Quando e como conversar com os filhos sobre finanças
Ainda que dinheiro pareça um assunto que deve ser falado apenas por adultos, capazes de entender seu valor real e subjetivo, Fernanda pontua que a primeira infância já é um período indicado para apresentar o tema às crianças. Inclusive, se for possível fazer isso antes de uma situação delicada, melhor ainda.

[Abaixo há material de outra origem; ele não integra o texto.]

fatty-acid--CoA ligase (octadecenoate) | ATP + CoA + octadecenoate → PPi + AMP + Octadecenoyl-CoA | cytosol | - | FNEB7-bin-2_CDS_2067 | -
5-methyl-trans-hex-2-enoyl-ACP:NAD+ oxidoreductase (A-specific) | NADH + H+ + 5-methyl-trans-hex-2-enoyl-ACP → NAD + 5-methyl-hexanoyl-ACP | cytosol | 1.3.1.0 | FNEB7-bin-2_CDS_2033 | -
5-methyl-hexanoyl-ACP:malonyl-[acyl-carrier-protein] C-acyltransferase (decarboxylating) | H+ + Malonyl-acyl-carrierprotein- + 5-methyl-hexanoyl-ACP → CO2 + ACP + 7-methyl-3-oxo-octanoyl-ACP | cytosol | 2.3.1.0 | FNEB7-bin-2_CDS_1491 | -
7-methyl-3-oxo-octanoyl-ACP:NADP+ oxidoreductase | NADPH + H+ + 7-methyl-3-oxo-octanoyl-ACP ⇌ NADP + 7-methyl-3-hydroxy-octanoyl-ACP | cytosol | 1.1.1.0 | FNEB7-bin-2_CDS_2174 or FNEB7-bin-2_CDS_1313 or FNEB7-bin-2_CDS_2269 or FNEB7-bin-2_CDS_2034 or FNEB7-bin-2_CDS_2277 or FNEB7-bin-2_CDS_108 | -
palmitoyl-1-acylglycerol-3-phosphate O-acyltransferase | Palmitoyl-CoA + 1-hexadecanoyl-sn-glycerol 3-phosphate → CoA + 1,2-dihexadecanoyl-sn-glycerol 3-phosphate | cytosol | 2.3.1.51 | FNEB7-bin-2_CDS_2430 or FNEB7-bin-2_CDS_2070 or FNEB7-bin-2_CDS_1459 | -
2 dehydropantoate formaldehyde lyase 3 methyl 2 oxobutanoate forming | 2-Dehydropantoate ⇌ Formaldehyde + 3-Methyl-2-oxobutanoate | cytosol | 2.1.2.11, 4.1.2.12 | FNEB7-bin-2_CDS_2342 | -
formaldehyde:NAD+ oxidoreductase (mycothiol-formylating) | NAD + Formaldehyde + Mycothiol ⇌ NADH + H+ + S-Formylmycothiol | cytosol | 1.2.1.-, 1.2.1.66 | FNEB7-bin-2_CDS_2288 or FNEB7-bin-2_CDS_2289 | -
Malonyl-CoA:anthranilate N-malonyltransferase | Malonyl-CoA + Anthranilate ⇌ CoA + N-Malonylanthranilate | cytosol | 2.3.1.113 | FNEB7-bin-2_CDS_1417 or FNEB7-bin-2_CDS_1418 | -
O3 acetyl L serine thiosulfate 2 amino 2 carboxyethyltransferase reducing L cysteine forming | H2S2O3 + O-Acetyl-L-serine + trdrd → Acetate + H+ + Sulfite + L-Cysteine + trdox | cytosol | 2.5.1.47, 2.5.1.49 | FNEB7-bin-2_CDS_2192 or FNEB7-bin-2_CDS_2193 | -
peptide-methionine:thioredoxin-disulfide S-oxidoreductase | H2O + trdox + Peptide-L-methionine ⇌ trdrd + Peptide-L-methionine (R)-S-oxide | cytosol | 1.8.4.12 | FNEB7-bin-2_CDS_2541 | -
biotin-carboxyl-carrier-protein:carbon-dioxide ligase (ADP-forming) | ATP + H2CO3 + Holo-[carboxylase] ⇌ ADP + Phosphate + H+ + Carboxybiotin-carboxyl-carrier protein | cytosol | 6.3.4.14 | (FNEB7-bin-2_CDS_1430 or FNEB7-bin-2_CDS_1431) and (FNEB7-bin-2_CDS_1431 or FNEB7-bin-2_CDS_1430) | -
Acetyl-CoA:carbon-dioxide ligase (ADP-forming) | Acetyl-CoA + Carboxybiotin-carboxyl-carrier protein → Malonyl-CoA + Holo-[carboxylase] | cytosol | 6.4.1.2 | FNEB7-bin-2_CDS_1427 and FNEB7-bin-2_CDS_1427 | -
NADH dehydrogenase (menaquinone-8 & 0 protons) | NADH + H+ + Menaquinone 8 → NAD + Menaquinol 8 | cytosol | 1.6.5.3 | FNEB7-bin-2_CDS_1485 or FNEB7-bin-2_CDS_1374 or FNEB7-bin-2_CDS_1484 | -
Thiamine metabolism in Acinetobacter baumannii AB405E4
Subsystem of AGORA2 Acinetobacter baumannii AB405E4, a genome-scale metabolic model of Acinetobacter baumannii AB405E4, version 2.01. It holds 13 reactions and 14 genes.

- 5-amino-1-(5-phospho-D-ribosyl)imidazole + H2O -> 4-Amino-5-hydroxymethyl-2-methylpyrimidine + glycolaldehyde + 0.5 O2 + phosphate in the cytosol. 4-amino-5-hydroxymethyl-2-methylpyrimidine synthetase, encoded by B822_RS0106230.
- 4-Amino-5-hydroxymethyl-2-methylpyrimidine + ATP -> 4-Amino-2-methyl-5-phosphomethylpyrimidine + ADP + H+ in the cytosol. hydroxymethylpyrimidine kinase (ATP) (EC 2.7.1.49), encoded by B822_RS0104510.
- 4-Amino-2-methyl-5-phosphomethylpyrimidine + ATP -> 2-Methyl-4-amino-5-hydroxymethylpyrimidine diphosphate + ADP in the cytosol. phosphomethylpyrimidine kinase (EC 2.7.4.7), encoded by 1222033.3.888_18.peg.
- 2-Methyl-4-amino-5-hydroxymethylpyrimidine diphosphate + 4-Methyl-5-(2-phosphoethyl)-thiazole + H+ -> Diphosphate + Thiamin monophosphate in the cytosol. thiamine-phosphate diphosphorylase (EC 2.5.1.3), encoded by B822_RS0100880.
- ATP + Thiamin monophosphate -> ADP + Thiamine diphosphate in the cytosol. thiamine-phosphate kinase (EC 2.7.4.16), encoded by B822_RS0112135.
- 2-Methyl-4-amino-5-hydroxymethylpyrimidine diphosphate + 4-Methyl-5-[2-(phosphonooxy)ethyl]-1,3-thiazole-2-carboxylate + 2 H+ <-> CO2 + Diphosphate + Thiamin monophosphate in the cytosol. Thiamine-phosphate diphosphorylase, encoded by 1222033.3.174_5.peg.
- 5-amino-1-(5-phospho-D-ribosyl)imidazole + H2O + NAD+ -> 4-Amino-2-methyl-5-phosphomethylpyrimidine + 2 Formate + 3 H+ + NADH in the cytosol. 4-amino-2-methyl-5-phosphomethylpyrimidine synthetase, no gene assigned.
- 5-amino-1-(5-phospho-D-ribosyl)imidazole + S-Adenosyl-L-methionine -> 4-Amino-2-methyl-5-phosphomethylpyrimidine + carbon monoxide + 5-Deoxyadenosine + Formate + 2 H+ + L-methionine in the cytosol. 4-amino-2-methyl-5-phosphomethylpyrimidine synthetase, encoded by 1222033.3.1220_16.peg.
- Glycine + O2 -> Hydrogen peroxide + Iminoglycine in the cytosol. Glycine oxidase (EC 1.4.3.19), encoded by 1222033.3.1663.peg.
- 1-deoxy-D-xylulose 5-phosphate + Iminoglycine + Thiocarboxy-[ThiS protein] <-> 2-[(2R,5Z)-2-Carboxy-4-methylthiazol-5(2H)-ylidene]ethyl phosphate + 2 H2O + H+ + [ThiS protein] in the cytosol. Thiazole synthase, encoded by 1222033.3.545.peg.
- Glycine + H2O + O2 -> glyoxylate + Hydrogen peroxide + Ammonium in the cytosol. Glycine oxidase (EC 1.4.3.19, 1.4.3.3), encoded by B822_RS0108460.
- 4-Methyl-5-(2-hydroxyethyl)-thiazole + ATP -> 4-Methyl-5-(2-phosphoethyl)-thiazole + ADP + H+ in the cytosol. hydroxyethylthiazole kinase (EC 2.7.1.50), encoded by B822_RS0115295.
- ATP + L-cysteine + 1-deoxy-D-xylulose 5-phosphate + L-tyrosine -> 4-Hydroxy-benzyl alcohol + 4-Methyl-5-(2-phosphoethyl)-thiazole + L-alanine + AMP + CO2 + H2O + H+ + Diphosphate in the cytosol. thiazole phosphate synthesis, encoded by B822_RS0102720 and unknown gene and B822_RS0103575 and B822_RS0102725 and unknown genes.

Genes: B822_RS0106230, 1222033.3.1220_16.peg, 1222033.3.545.peg, 1222033.3.1663.peg, B822_RS0108460, B822_RS0115295, B822_RS0104510, 1222033.3.888_18.peg, B822_RS0102720, B822_RS0103575, B822_RS0102725, B822_RS0112135, B822_RS0100880, 1222033.3.174_5.peg
SRR9274743.asm1 (Gibbons-Lab/2021_microbiome_course_data): Folate biosynthesis
Organism: an organism or community that the file does not name
5 reactions and 3 genes.
The model file names no subsystems; reactions are grouped by the subsystem or pathway that their identifiers have in BiGG, VMH, KEGG or MetaCyc.

- Folate + H+ + NADH -> 7,8-Dihydrofolate + NAD+ in the cytosol. Dihydrofolate:NAD+ oxidoreductase (EC 1.5.1.3), encoded by k141_661_56.
- Dihydroneopterin -> 2 Amino 4 hydroxy 6 hydroxymethyl 7 8 dihydropteridine + Glycolaldehyde in the cytosol. Dihydroneopterin aldolase, encoded by k141_2132_73.
- 2 Amino 4 hydroxy 6 hydroxymethyl 7 8 dihydropteridine + 4-Aminobenzoate -> Dihydropteroate + H2O in the cytosol. Dihydropteroate synthase, encoded by k141_866_52.
- Folate + 2 H+ + 2 NADH -> 2 NAD+ + 5,6,7,8-Tetrahydrofolate in the cytosol. 5,6,7,8-Tetrahydrofolate:NAD+ oxidoreductase (EC 1.5.1.3), encoded by k141_661_56.
- Folate + 2 H+ + 2 NADPH -> 2 NADP+ + 5,6,7,8-Tetrahydrofolate in the cytosol. 5,6,7,8-Tetrahydrofolate:NADP+ oxidoreductase (EC 1.5.1.3), encoded by k141_661_56.
Anaplerotic Reactions in Leuconostoc mesenteroides subsp mesenteroides ATCC 8293
Subsystem of EMBL GEMs Leuconostoc mesenteroides subsp mesenteroides ATCC 8293, a genome-scale metabolic model of Leuconostoc mesenteroides subsp mesenteroides ATCC 8293. It holds 3 reactions and 3 genes.
The model file names no subsystems; reactions are grouped by the subsystem or pathway that their identifiers have in BiGG, VMH, KEGG or MetaCyc.

1. Malic enzyme (NAD) (ME1), EC 1.1.1.39
   L-Malate + NAD+ => CO2 + NADH + Pyruvate  (cytosol)
   Genes: WP_011679757.1

2. Inorganic diphosphatase (PPA), EC 3.6.1.1
   H2O + Diphosphate => H+ + 2 Phosphate  (cytosol)
   Genes: WP_011679152.1 or WP_011680058.1

3. Inorganic triphosphatase (PPA2), EC 3.6.1.25
   H2O + Inorganic triphosphate => H+ + Phosphate + Diphosphate  (cytosol)
   Genes: WP_011679152.1

Genes: WP_011679757.1, WP_011679152.1, WP_011680058.1
52. 7-methyl-3-oxo-octanoyl-ACPNADP+ oxidoreductase, EC 1.1.1.100
   7-methyl-3-oxo-octanoyl-ACP + proton + Nicotinamide adenine dinucleotide phosphate - reduced ⇌ 7-methyl-3-hydroxy-octanoyl-ACP + Nicotinamide adenine dinucleotide phosphate  (cytosol)
   Genes: ERR1022449.contigs.RAST.CDS.901 or ERR1022449.contigs.RAST.CDS.3062

53. 7-methyl-3-hydroxy-octanoyl-ACP hydro-lyase, EC 4.2.1.59
   7-methyl-3-hydroxy-octanoyl-ACP → 7-methyl-trans-oct-2-enoyl-ACP + Water  (cytosol)

54. 7mtoct2eACP[c][e]:nad[c]P+ oxidoreductase (A-specific), EC 1.3.1.10
   7-methyl-trans-oct-2-enoyl-ACP + proton + Nicotinamide adenine dinucleotide phosphate - reduced → 7-methyl-octanoyl-ACP + Nicotinamide adenine dinucleotide phosphate  (cytosol)

55. 7-methyl-octanoyl-ACPmalonyl-[acyl-carrier-protein] C-acyltransferase (decarboxylating), EC 2.3.1.41
   7-methyl-octanoyl-ACP + proton + Malonyl-[acyl-carrier protein] → 9-methyl-3-oxo-decanoyl-ACP + acyl carrier protein + Carbon dioxide  (cytosol)
   Genes: ERR1022449.contigs.RAST.CDS.3064 and ERR1022449.contigs.RAST.CDS.3059

56. 9-methyl-3-oxo-decanoyl-ACPNADP+ oxidoreductase, EC 1.1.1.100
   9-methyl-3-oxo-decanoyl-ACP + proton + Nicotinamide adenine dinucleotide phosphate - reduced ⇌ 9-methyl-3-hydroxy-decanoyl-ACP + Nicotinamide adenine dinucleotide phosphate  (cytosol)
   Genes: ERR1022449.contigs.RAST.CDS.901 or ERR1022449.contigs.RAST.CDS.3062

57. 9-methyl-3-hydroxy-decanoyl-ACP hydro-lyase, EC 4.2.1.59
   9-methyl-3-hydroxy-decanoyl-ACP → 9-methyl-trans-dec-2-enoyl-ACP + Water  (cytosol)

58. 9-methyl-trans-dec-2-enoyl-ACPNAD+ oxidoreductase (A-specific), EC 1.3.1.9
   9-methyl-trans-dec-2-enoyl-ACP + proton + Nicotinamide adenine dinucleotide - reduced → 9-methyl-decanoyl-ACP + Nicotinamide adenine dinucleotide  (cytosol)

59. 9-methyl-decanoyl-ACPmalonyl-[acyl-carrier-protein] C-acyltransferase (decarboxylating), EC 2.3.1.41
   9-methyl-decanoyl-ACP + proton + Malonyl-[acyl-carrier protein] → 11-methyl-3-oxo-dodecanoyl-ACP + acyl carrier protein + Carbon dioxide  (cytosol)
   Genes: ERR1022449.contigs.RAST.CDS.3059 and ERR1022449.contigs.RAST.CDS.3064

60. 11-methyl-3-oxo-dodecanoyl-ACPNADP+ oxidoreductase, EC 1.1.1.100
   11-methyl-3-oxo-dodecanoyl-ACP + proton + Nicotinamide adenine dinucleotide phosphate - reduced ⇌ 11-methyl-3-hydroxy-dodecanoyl-ACP + Nicotinamide adenine dinucleotide phosphate  (cytosol)
   Genes: ERR1022449.contigs.RAST.CDS.3062 or ERR1022449.contigs.RAST.CDS.901

61. 11-methyl-3-hydroxy-dodecanoyl-ACP hydro-lyase, EC 4.2.1.59
   11-methyl-3-hydroxy-dodecanoyl-ACP → 11-methyl-trans-dodec-2-enoyl-ACP + Water  (cytosol)

62. 11-methyl-trans-dodec-2-enoyl-ACPNAD+ oxidoreductase (A-specific), EC 1.3.1.9
   11-methyl-trans-dodec-2-enoyl-ACP + proton + Nicotinamide adenine dinucleotide - reduced → 11-methyl-dodecanoyl-ACP + Nicotinamide adenine dinucleotide  (cytosol)

63. 4-methyl-3-oxo-hexanoyl-ACPmalonyl-[acyl-carrier-protein] C-acyltransferase (decarboxylating), EC 2.3.1.41
   2-methylbutanoyl-ACP,2-methylbutyryl-ACP + proton + Malonyl-[acyl-carrier protein] → 4-methyl-3-oxo-hexanoyl-ACP + acyl carrier protein + Carbon dioxide  (cytosol)
   Genes: ERR1022449.contigs.RAST.CDS.3059 and ERR1022449.contigs.RAST.CDS.3064

64. 4-methyl-3-oxo-hexanoyl-ACPNADP+ oxidoreductase, EC 1.1.1.100
   4-methyl-3-oxo-hexanoyl-ACP + proton + Nicotinamide adenine dinucleotide phosphate - reduced ⇌ 4-methyl-3-hydroxy-hexanoyl-ACP + Nicotinamide adenine dinucleotide phosphate  (cytosol)
   Genes: ERR1022449.contigs.RAST.CDS.3062 or ERR1022449.contigs.RAST.CDS.901

65. 4-methyl-3-hydroxy-hexanoyl-ACP hydro-lyase, EC 4.2.1.59
   4-methyl-3-hydroxy-hexanoyl-ACP → 4-methyl-trans-hex-2-enoyl-ACP + Water  (cytosol)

“O tema financeiro não deve ser falado somente diante de uma crise, porque acabamos ensinando aos filhos que eles devem agir apenas diante de uma situação difícil”, completa a psicóloga Vanessa Gebrim, especialista em psicologia clínica pela PUC/SP. Mas se isso não for possível e a demanda surgir apenas com o problema batendo a porta, o tom otimista precisa conduzir o processo.
Sem mentir à criança, diga a ela que a família está passando por uma fase complexa e que algumas mudanças serão necessárias, como suspender um passeio mais caro ou trocar o presente que ela gostaria por outro tipo de diversão possível. Neste momento, incentive o pequeno a sugerir o que desejaria fazer e até mesmo o que ele pensa como sugestão para economizar dinheiro. “Quando a criança sente que é ouvida, que participou, ela vai cumprir muito mais com os combinados”, detalha Fernanda. Também reforce que, quando a condição da família melhorar, todos poderão comemorar juntos.
Tome cuidado com as frases que podem trazer sentidos literais, como “não temos mais dinheiro”. Crianças pequenas tendem a aumentar as situações pelo modo lúdico que enxergam a vida e levarem tudo ao pé da letra, portanto, ouvir algo deste tipo pode levá-las a imaginar que não possuem mais nada mesmo.
Sinais de que as emoções não vão bem
Ainda de acordo com a educadora parental, crianças pequenas não são tão ligadas a bens materiais como adultos. “Elas têm uma necessidade muito grande de conexão, de brincar, de se sentirem amadas e pertencentes. Então, é mais importante para elas irem a um parque brincar do que ter um carro novo, ou estudar na melhor escola da cidade. E a família consegue nutrir experiências que podem facilmente suprir as perdas financeiras”, defende Fernanda.
Só que assim como cada criança é única, cada resposta emocional a uma determinada circunstância também é. Caso sintam-se afetados pelas perdas físicas e também pela mudança do clima da casa, as especialistas explicam que os filhos podem apresentar desafios comportamentais, como crises de ansiedade, tristeza profunda, irritabilidade, ataques de raiva e até mesmo despertares noturnos.
O primeiro passo para conseguir contorná-los é por meio do acolhimento emocional profundo entre pais e filhos. Entretanto, se a família perceber que está ocorrendo uma piora do quadro infantil e não sabe por qual caminho seguir para ajudá-lo, o indicado é procurar por orientação especializada.